Look through the records below, and whenever a line contains "rerio", copy it.
Start of PROVIDED RECORDS
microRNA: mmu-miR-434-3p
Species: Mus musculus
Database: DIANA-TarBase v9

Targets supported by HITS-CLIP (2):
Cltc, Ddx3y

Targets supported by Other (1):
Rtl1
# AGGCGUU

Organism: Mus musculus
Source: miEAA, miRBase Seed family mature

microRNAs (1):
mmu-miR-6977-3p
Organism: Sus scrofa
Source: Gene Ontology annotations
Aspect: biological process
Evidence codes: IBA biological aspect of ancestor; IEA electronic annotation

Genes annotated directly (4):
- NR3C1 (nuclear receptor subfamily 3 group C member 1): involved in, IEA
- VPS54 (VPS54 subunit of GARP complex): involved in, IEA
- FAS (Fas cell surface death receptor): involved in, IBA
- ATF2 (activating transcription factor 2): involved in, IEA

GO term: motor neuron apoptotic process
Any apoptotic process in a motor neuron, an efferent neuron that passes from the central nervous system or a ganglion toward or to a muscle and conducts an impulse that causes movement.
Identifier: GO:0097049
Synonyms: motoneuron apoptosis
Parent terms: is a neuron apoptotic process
End of PROVIDED RECORDS
Start of PROVIDED RECORDS
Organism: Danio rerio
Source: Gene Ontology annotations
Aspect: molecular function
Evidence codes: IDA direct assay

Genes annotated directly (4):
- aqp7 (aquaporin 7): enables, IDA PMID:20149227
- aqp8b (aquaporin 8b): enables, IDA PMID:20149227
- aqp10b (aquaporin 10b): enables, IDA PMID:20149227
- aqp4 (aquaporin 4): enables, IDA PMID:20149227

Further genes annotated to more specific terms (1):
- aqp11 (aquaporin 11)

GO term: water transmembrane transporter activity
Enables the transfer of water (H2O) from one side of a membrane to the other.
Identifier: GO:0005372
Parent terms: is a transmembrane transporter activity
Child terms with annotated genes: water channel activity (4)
End of PROVIDED RECORDS
Start of PROVIDED RECORDS
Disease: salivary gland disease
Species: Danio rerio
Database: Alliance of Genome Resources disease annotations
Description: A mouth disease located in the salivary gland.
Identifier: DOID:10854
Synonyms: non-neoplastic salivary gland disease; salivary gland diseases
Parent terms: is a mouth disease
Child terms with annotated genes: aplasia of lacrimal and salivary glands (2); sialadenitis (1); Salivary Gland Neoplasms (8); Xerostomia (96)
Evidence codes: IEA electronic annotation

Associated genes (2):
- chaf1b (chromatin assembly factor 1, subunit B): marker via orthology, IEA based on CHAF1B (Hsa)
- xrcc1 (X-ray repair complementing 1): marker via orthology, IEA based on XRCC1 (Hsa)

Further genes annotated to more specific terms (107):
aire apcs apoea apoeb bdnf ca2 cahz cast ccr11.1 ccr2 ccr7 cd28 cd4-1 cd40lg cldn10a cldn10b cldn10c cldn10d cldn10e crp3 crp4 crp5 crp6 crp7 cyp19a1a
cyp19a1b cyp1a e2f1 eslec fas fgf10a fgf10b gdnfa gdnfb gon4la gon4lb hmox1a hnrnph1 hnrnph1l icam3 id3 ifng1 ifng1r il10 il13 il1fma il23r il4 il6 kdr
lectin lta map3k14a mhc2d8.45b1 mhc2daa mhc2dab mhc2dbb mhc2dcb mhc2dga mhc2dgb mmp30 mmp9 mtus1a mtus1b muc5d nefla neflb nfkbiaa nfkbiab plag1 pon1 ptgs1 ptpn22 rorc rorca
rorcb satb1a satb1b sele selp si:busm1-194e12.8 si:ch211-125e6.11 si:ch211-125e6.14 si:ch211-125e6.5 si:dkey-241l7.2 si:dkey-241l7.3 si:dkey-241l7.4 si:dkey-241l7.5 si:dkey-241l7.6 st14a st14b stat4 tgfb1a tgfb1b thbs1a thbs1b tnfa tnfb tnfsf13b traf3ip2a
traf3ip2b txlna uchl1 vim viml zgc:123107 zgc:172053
End of PROVIDED RECORDS
### EXERCISE RESPONSE
Organism: Danio rerio
Species: Danio rerio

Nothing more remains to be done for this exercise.